Officiellement, les deux armées continuent à collaborer à l’éradication des forces négatives un peu plus loin du théâtre de la récente agression rwandaise à Bunagana.
Mercredi 1er juin, les opérations militaires conjointes FARDC – UPDF lancées en novembre 2021 ont été prolongées de 2 mois, et ne devraient plus prendre fin que début août 2022.
Nouvelles opérations conjointes
Dimanche 12 juin, l’UPDF et les FARDC avaient bombardé un nouveau bastion ADF au croisement des rivières Loya et Luna en territoire d’Irumu (Ituri). Ces pilonnages s’inscrivent dans le cadre de la troisième phase des opérations conjointes et visent à empêcher les rebelles ougandais de se réorganiser à partir de nouvelles bases.
Mardi 14 juin, des miliciens CODECO, mis sous pression par les deux forces armées, avaient tué 8 personnes et kidnappé 6 autres au cours d’attaques dans les villages Ndiridjo et Bandombo en territoire de Djugu voisin. Le même jour en groupement Itendey dans le secteur de Banyali- Kilo, étaient enlevés 7 personnes surprises dans leurs champs par d’autres miliciens CODECO qui avaient également emporté du bétail.
Dans la région de Beni, mercredi 15 juin, les FARDC ont neutralisé 9 éléments ADF et récupéré 6 armes dont 4 de type AK-47, un mortier ’60 et une lance-roquette. Des incidents qui attestent de l’activisme persistant des forces négatives opérant dans cette partie du territoire de la RDC, que les opérations militaires lancées il y a 6 mois devaient mettre hors d’état de nuire.
Intérêts stratégiques et économiques croisés
Un rapport du Groupe d’études sur le Congo (GEC) sur les opérations conjointes FARDC-UPDF publié au milieu de la semaine relativise le succès revendiqué en soutenant que la traque contre les ADF n’a réussi qu’à les subdiviser en 4 nouvelles entités les rebelles qui se sont éparpillés au fin fond des forêts ituriennes d’où ils tentent de se refaire une santé. Les rédacteurs de ce rapport croient jeter un pavé dans la marre en soutenant que l’objectif poursuivi par l’armée ougandaise réside dans la protection d’intérêts économiques, notamment pétroliers.
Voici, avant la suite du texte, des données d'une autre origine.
# Chloride channel protein ClC-Ka (CLCNKA, UniProt P51800)

Organism: Homo sapiens

## Function
Voltage-gated chloride channel. Chloride channels have several functions including the regulation of cell volume; membrane potential stabilization, signal transduction and transepithelial transport. May be important in urinary concentrating mechanisms

## Transport
Chloride ion: Cytosol => Extracellular Space; transporter in Cell Membrane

Une véritable lapalissade car personne n’ignore que tel a toujours été le cas.
Par contre, la supposée intervention ougandaise aux côtés des RDF-M23 soulève quelques questionnements. «Il ne faut pas oublier que dans une guerre hybride comme celle que le Rwanda impose à la RDC depuis une trentaine d’années, l’intoxication est une arme redoutable non seulement pour démoraliser la cible mais également consolider la position de l’agresseur», déclare à nos rédactions un stratège du Centre des hautes études de sécurité et de défense du gouvernement congolais qui rappelle la situation peu confortable du Rwanda, en délicatesse aussi bien avec la Tanzanie, le Burundi, l’Ouganda qu’avec la RDC.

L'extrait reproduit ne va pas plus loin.